XIFIN, Inc., the financial cloud computing company whose platform is revolutionizing the business of healthcare diagnostics from patient to payment, today announced the release of a new white paper outlining a practical approach for payors to establish evidence standards and coverage criteria that encourage innovation while optimizing the healthcare dollar.

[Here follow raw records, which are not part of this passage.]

Organism: Microbispora rosea. Proteins placed by automatic annotation (unreviewed entries).

Member: phosphatidylglycerol--prolipoprotein diacylglyceryl transferase (EC 2.5.1.145). Genes: lgt (SAMN05421833_101456, A0A1N6RNQ4), lgt (SAMN05421833_14836, A0A1N7HGT5)
  L-cysteinyl-[prolipoprotein] + a 1,2-diacyl-sn-glycero-3-phospho-(1'-sn-glycerol) = an S-1,2-diacyl-sn-glyceryl-L-cysteinyl-[prolipoprotein] + sn-glycerol 1-phosphate + H(+) [RHEA:56712]

Pathway: lipoprotein biosynthesis (diacylglyceryl transfer) (protein modification) in Microbispora rosea.
Lipoprotein biosynthesis (diacylglyceryl transfer) in Rhodobacter maris

Class: Protein modification. Proteins placed by automatic annotation (unreviewed entries).

Member: phosphatidylglycerol--prolipoprotein diacylglyceryl transferase (EC 2.5.1.145). Genes: lgt (SAMN05877831_104114, A0A285SBT0)
  L-cysteinyl-[prolipoprotein] + a 1,2-diacyl-sn-glycero-3-phospho-(1'-sn-glycerol) = an S-1,2-diacyl-sn-glyceryl-L-cysteinyl-[prolipoprotein] + sn-glycerol 1-phosphate + H(+) [RHEA:56712]
Organism: Brachybacterium alimentarium. Proteins placed by automatic annotation (unreviewed entries).

Member: phosphatidylglycerol--prolipoprotein diacylglyceryl transferase (EC 2.5.1.145). Genes: lgt (CIK66_16650, A0A2A3YF59)
  L-cysteinyl-[prolipoprotein] + a 1,2-diacyl-sn-glycero-3-phospho-(1'-sn-glycerol) = an S-1,2-diacyl-sn-glyceryl-L-cysteinyl-[prolipoprotein] + sn-glycerol 1-phosphate + H(+) [RHEA:56712]

Pathway: lipoprotein biosynthesis (diacylglyceryl transfer) (protein modification) in Brachybacterium alimentarium.
Lipoprotein biosynthesis (diacylglyceryl transfer) in Pseudaquabacterium pictum

Class: Protein modification. Proteins placed by automatic annotation (unreviewed entries).

Member: phosphatidylglycerol--prolipoprotein diacylglyceryl transferase (EC 2.5.1.145). Genes: umpA (AQPW35_23690, A0A480AWW8)
  L-cysteinyl-[prolipoprotein] + a 1,2-diacyl-sn-glycero-3-phospho-(1'-sn-glycerol) = an S-1,2-diacyl-sn-glyceryl-L-cysteinyl-[prolipoprotein] + sn-glycerol 1-phosphate + H(+) [RHEA:56712]
Lipoprotein biosynthesis (diacylglyceryl transfer) in Saccharomonospora cyanea NA-134

Class: Protein modification. Proteins placed by automatic annotation (unreviewed entries).

Member: phosphatidylglycerol--prolipoprotein diacylglyceryl transferase (EC 2.5.1.145). Genes: lgt (SaccyDRAFT_3692, H5XEP0)
  L-cysteinyl-[prolipoprotein] + a 1,2-diacyl-sn-glycero-3-phospho-(1'-sn-glycerol) = an S-1,2-diacyl-sn-glyceryl-L-cysteinyl-[prolipoprotein] + sn-glycerol 1-phosphate + H(+) [RHEA:56712]
Lipoprotein biosynthesis (diacylglyceryl transfer) in Candidatus Electrothrix aarhusensis

Class: Protein modification. Proteins placed by automatic annotation (unreviewed entries).

Member: phosphatidylglycerol--prolipoprotein diacylglyceryl transferase (EC 2.5.1.145). Genes: lgt (H206_00961, A0A444IWZ7)
  L-cysteinyl-[prolipoprotein] + a 1,2-diacyl-sn-glycero-3-phospho-(1'-sn-glycerol) = an S-1,2-diacyl-sn-glyceryl-L-cysteinyl-[prolipoprotein] + sn-glycerol 1-phosphate + H(+) [RHEA:56712]
Organism: Pseudomonas berkeleyensis. Proteins placed by automatic annotation (unreviewed entries).

Member: phosphatidylglycerol--prolipoprotein diacylglyceryl transferase (EC 2.5.1.145). Genes: lgt (HS968_23770, A0A7G5DMM5)
  L-cysteinyl-[prolipoprotein] + a 1,2-diacyl-sn-glycero-3-phospho-(1'-sn-glycerol) = an S-1,2-diacyl-sn-glyceryl-L-cysteinyl-[prolipoprotein] + sn-glycerol 1-phosphate + H(+) [RHEA:56712]

Pathway: lipoprotein biosynthesis (diacylglyceryl transfer) (protein modification) in Pseudomonas berkeleyensis.
AGORA2 Bacteroides faecis ERR2221133: Glycolysis/gluconeogenesis
Organism: Bacteroides faecis ERR2221133
24 reactions and 35 genes.

- Acetate + ATP + CoA -> Acetyl-CoA + AMP + Diphosphate in the cytosol. Acetyl Coenzyme A Synthetase (EC 6.2.1.1), no gene assigned.
- S-Acetyldihydrolipoamide + CoA <-> Acetyl-CoA + dihydrolipoamide in the cytosol. pyruvate dehydrogenase (dihydrolipoamide) reversible (EC 2.3.1.12), encoded by ERR2221133.contigs.RAST.CDS.2793.
- dihydrolipoamide + NAD+ -> H+ + lipoamide + NADH in the cytosol. pyruvate dehydrogenase (dihydrolipoamide dehydrogenase) (EC 1.8.1.4), encoded by ERR2221133.contigs.RAST.CDS.3002 or ERR2221133.contigs.RAST.CDS.2791 or (ERR2221133.contigs.RAST.CDS.1477 or ERR2221133.contigs.RAST.CDS.2204).
- Ethanol + NAD+ <-> Acetaldehyde + H+ + NADH in the cytosol. alcohol dehydrogenase (ethanol) (EC 1.1.1.1, 1.1.1.71), encoded by ERR2221133.contigs.RAST.CDS.2073.
- D-Glycerate 2-phosphate <-> H2O + Phosphoenolpyruvate in the cytosol. Enolase (EC 4.2.1.11), encoded by ERR2221133.contigs.RAST.CDS.3187.
- ADP + H+ + Phosphoenolpyruvate -> ATP + Pyruvate in the cytosol. Pyruvate Kinase (EC 2.7.1.40), encoded by ERR2221133.contigs.RAST.CDS.443.
- ATP + phosphate + Pyruvate -> AMP + H+ + Phosphoenolpyruvate + Diphosphate in the cytosol. Pyruvate,phosphate dikinase. (EC 2.7.9.1), encoded by ERR2221133.contigs.RAST.CDS.3497.
- ATP + H2O + Pyruvate -> AMP + 2 H+ + Phosphoenolpyruvate + phosphate in the cytosol. phosphoenolpyruvate synthase (EC 2.7.9.2), encoded by ERR2221133.contigs.RAST.CDS.3645.
- beta D-glucose <-> D-glucose in the cytosol. aldose 1-epimerase (glucose), reversible (EC 5.1.3.3), encoded by ERR2221133.contigs.RAST.CDS.2852 or ERR2221133.contigs.RAST.CDS.437 or ERR2221133.contigs.RAST.CDS.1943 or ERR2221133.contigs.RAST.CDS.2838 or ERR2221133.contigs.RAST.CDS.1947.
- ATP + D-glucose -> ADP + D-Glucose 6-phosphate + H+ in the cytosol. Hexokinase (D-Glucose:ATP) (EC 2.7.1.1, 2.7.1.2), encoded by (ERR2221133.contigs.RAST.CDS.4328 or ERR2221133.contigs.RAST.CDS.1774) or ERR2221133.contigs.RAST.CDS.1751.
- D-Glucose 6-phosphate <-> beta-D-glucose 6-phosphate in the cytosol. alpha-D-Glucose 6-phosphate ketol-isomerase (EC 5.3.1.9), encoded by ERR2221133.contigs.RAST.CDS.4265.
- beta-D-glucose 6-phosphate <-> D-Fructose 6-phosphate in the cytosol. beta-D-Glucose 6-phosphate ketol-isomerase (EC 5.3.1.9), encoded by ERR2221133.contigs.RAST.CDS.4265.
- ATP + D-Fructose 6-phosphate -> ADP + D-Fructose 1,6-bisphosphate + H+ in the cytosol. Phosphofructokinase (EC 2.7.1.11), encoded by ERR2221133.contigs.RAST.CDS.1905 or ERR2221133.contigs.RAST.CDS.89 or ERR2221133.contigs.RAST.CDS.2717.
- D-Fructose 1,6-bisphosphate <-> Dihydroxyacetone phosphate + Glyceraldehyde 3-phosphate in the cytosol. Fructose-Bisphosphate Aldolase (EC 4.1.2.13), encoded by ERR2221133.contigs.RAST.CDS.4857 or (ERR2221133.contigs.RAST.CDS.2713 or ERR2221133.contigs.RAST.CDS.500).
- Dihydroxyacetone phosphate <-> Glyceraldehyde 3-phosphate in the cytosol. Triose-Phosphate Isomerase (EC 5.3.1.1), encoded by ERR2221133.contigs.RAST.CDS.4086 or ERR2221133.contigs.RAST.CDS.4087.
- Glyceraldehyde 3-phosphate + NAD+ + phosphate <-> 3-Phospho-D-glyceroyl phosphate + H+ + NADH in the cytosol. Glyceraldehyde-3-Phosphate Dehydrogenase (EC 1.2.1.12, 1.2.1.59), encoded by ERR2221133.contigs.RAST.CDS.1360.
- 3-Phospho-D-glycerate + ATP <-> 3-Phospho-D-glyceroyl phosphate + ADP in the cytosol. Phosphoglycerate Kinase (EC 2.7.2.3), encoded by ERR2221133.contigs.RAST.CDS.485.
- D-Fructose 1,6-bisphosphate + H2O -> D-Fructose 6-phosphate + phosphate in the cytosol. Fructose-Bisphosphatase (EC 3.1.3.11), encoded by ERR2221133.contigs.RAST.CDS.1194.
- D-Glucose 6-phosphate <-> D-Fructose 6-phosphate in the cytosol. Glucose-6-Phosphate Isomerase (EC 5.3.1.9), encoded by ERR2221133.contigs.RAST.CDS.4265.
- beta D-Glucose 1-phosphate <-> beta-D-glucose 6-phosphate in the cytosol. phosphoglucomutase (EC 5.4.2.2), encoded by ERR2221133.contigs.RAST.CDS.4268.
- D-Glucose 1-phosphate <-> D-Glucose 6-phosphate in the cytosol. Phosphoglucomutase (EC 5.4.2.2, 5.4.2.5, 5.4.2.8), encoded by ERR2221133.contigs.RAST.CDS.2184.
- ATP + beta D-glucose -> ADP + beta-D-glucose 6-phosphate + H+ in the cytosol. ATPD-glucose 6-phosphotransferase (EC 2.7.1.1), encoded by (ERR2221133.contigs.RAST.CDS.4328 or ERR2221133.contigs.RAST.CDS.1774) or ERR2221133.contigs.RAST.CDS.1751.
- ATP + D-Tagatose 6-phosphate -> ADP + H+ + D-Tagatose 1,6-biphosphate in the cytosol. Phosphofructokinase (EC 2.7.1.11), encoded by ERR2221133.contigs.RAST.CDS.1905 or ERR2221133.contigs.RAST.CDS.2717 or ERR2221133.contigs.RAST.CDS.89.
- D-Glycerate 2-phosphate <-> 3-Phospho-D-glycerate in the cytosol. Phosphoglycerate Mutase (EC 5.4.2.1, 5.4.2.11, 5.4.2.12), encoded by (ERR2221133.contigs.RAST.CDS.2714 or ERR2221133.contigs.RAST.CDS.499) or ERR2221133.contigs.RAST.CDS.205.

Genes: ERR2221133.contigs.RAST.CDS.2073, ERR2221133.contigs.RAST.CDS.3187, ERR2221133.contigs.RAST.CDS.4857, ERR2221133.contigs.RAST.CDS.2713, ERR2221133.contigs.RAST.CDS.500, ERR2221133.contigs.RAST.CDS.1194, ERR2221133.contigs.RAST.CDS.4265, ERR2221133.contigs.RAST.CDS.2852, ERR2221133.contigs.RAST.CDS.437, ERR2221133.contigs.RAST.CDS.1943, ERR2221133.contigs.RAST.CDS.2838, ERR2221133.contigs.RAST.CDS.1947, ERR2221133.contigs.RAST.CDS.1360, ERR2221133.contigs.RAST.CDS.4328, ERR2221133.contigs.RAST.CDS.1774, ERR2221133.contigs.RAST.CDS.1751, ERR2221133.contigs.RAST.CDS.2793, ERR2221133.contigs.RAST.CDS.3002, ERR2221133.contigs.RAST.CDS.2791, ERR2221133.contigs.RAST.CDS.1477, ERR2221133.contigs.RAST.CDS.2204, ERR2221133.contigs.RAST.CDS.1905, ERR2221133.contigs.RAST.CDS.89, ERR2221133.contigs.RAST.CDS.2717, ERR2221133.contigs.RAST.CDS.485, ERR2221133.contigs.RAST.CDS.2714, ERR2221133.contigs.RAST.CDS.499, ERR2221133.contigs.RAST.CDS.205, ERR2221133.contigs.RAST.CDS.2184, ERR2221133.contigs.RAST.CDS.4268, ERR2221133.contigs.RAST.CDS.3497, ERR2221133.contigs.RAST.CDS.3645, ERR2221133.contigs.RAST.CDS.443, ERR2221133.contigs.RAST.CDS.4086, ERR2221133.contigs.RAST.CDS.4087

While effective coverage determination methodologies have been developed for many areas in healthcare, they are insufficient for the needs of the dynamic molecular diagnostic environment. Molecular diagnostics present new challenges for coverage that are so different from other medical services and devices that neither the “gold standard” randomized control trial, nor Coverage with Evidence Determination (CED), works well as a coverage determination methodology. The possibility of restricted access to potentially life-saving medical research is very real, as are restricted coverage-caused delays in the development and clinical use of laboratory tests needed to drive new patient therapies.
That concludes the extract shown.